Records from a data collection:
____________

Arnold2014_fum2_Cntl_Loopless_tpt2 (HAHerrmann/FluxSamplingCol0Fum2): Calvin-Benson cycle, glycolysis
Organism: Arabidopsis thaliana
4 reactions and 13 genes.

reaction | equation | compartment | EC | gene rule | PMID
PGAK_h: PGA kinase | 3-Phosphoglycerate + Adenosine triphosphate <=> Adenosine diphosphate + 3-Phospho-D-glyceroyl phosphate | chloroplast | 2.7.2.3 | PGK1 [AT3G12780] or AT1G56190 | -
TPI_h: TP isomerase | Glyceraldehyde 3-phosphate <=> Dihydroxyacetone phosphate | chloroplast | 5.3.1.1 | 2*(TPI [AT3G55440] or TIM [AT2G21170]) | -
FBPA_h: FBP aldolase | Glyceraldehyde 3-phosphate + Dihydroxyacetone phosphate <=> Fructose 1,6-bisphosphate | chloroplast | 4.1.2.13 | 4*(PDE345 [AT2G01140] or FBA5 [AT4G26530] or FBA8 [AT3G52930] or FBA2 [AT4G38970] or FBA4 [AT5G03690] or FBA1 [AT2G21330]) | -
FBPase_h | Fructose 1,6-bisphosphate + H2O, water => Orthophosphate + Fructose 6-phosphate | chloroplast | 3.1.3.11 | 4*(HCEF1 [AT3G54050]) | -
One subsystem of AGORA2 Streptococcus pneumoniae Taiwan19F 14, a genome-scale metabolic model of Streptococcus pneumoniae Taiwan19F 14, version 2.01: 4 reactions and 5 genes.

1. 4-Hydroxy-L-threonine synthase, EC 4.2.3.1
   H2O + O-Phospho-4-hydroxy-L-threonine → 4-Hydroxy-L-threonine + phosphate  (cytosol)
   Genes: SPT_RS10205
   MetaNetX MNXR239

2. Erythrose 4-phosphate dehydrogenase, EC 1.2.1.72
   D-Erythrose 4-phosphate + H2O + NAD+ ⇌ 4-Phospho-D-erythronate + 2 H+ + NADH  (cytosol)
   Genes: 487213.3.2026.peg
   MetaNetX MNXR1822

3. Pyridoxine biosynthesis glutamine amidotransferase, EC 2.4.2.-
   Glyceraldehyde 3-phosphate + L-glutamine + D-ribulose 5-phosphate(2-) → L-glutamate + 3 H2O + H+ + phosphate + Pyridoxal 5-phosphate  (cytosol)
   Genes: SPT_RS04020 or SPT_RS04015
   MetaNetX MNXR79873

4. Pyridoxal Kinase, EC 2.7.1.35
   ATP + Pyridoxal → ADP + H+ + Pyridoxal 5-phosphate  (cytosol)
   Genes: 487213.3.1582_12.peg
   Rhea 10227; KEGG R00174; MetaNetX MNXR103361

Subsystem: Vitamin B6 metabolism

____________

### GOAL OF THE EXERCISE
Starting at the line that contains "FBPase_h | Fructose" and stopping after the line that contains "1. 4-Hydroxy-L-threonine synthase, EC 4.2.3.1", write out every line exactly as it appears above, and no other line.

### RESULT
FBPase_h | Fructose 1,6-bisphosphate + H2O, water => Orthophosphate + Fructose 6-phosphate | chloroplast | 3.1.3.11 | 4*(HCEF1 [AT3G54050]) | -
One subsystem of AGORA2 Streptococcus pneumoniae Taiwan19F 14, a genome-scale metabolic model of Streptococcus pneumoniae Taiwan19F 14, version 2.01: 4 reactions and 5 genes.

1. 4-Hydroxy-L-threonine synthase, EC 4.2.3.1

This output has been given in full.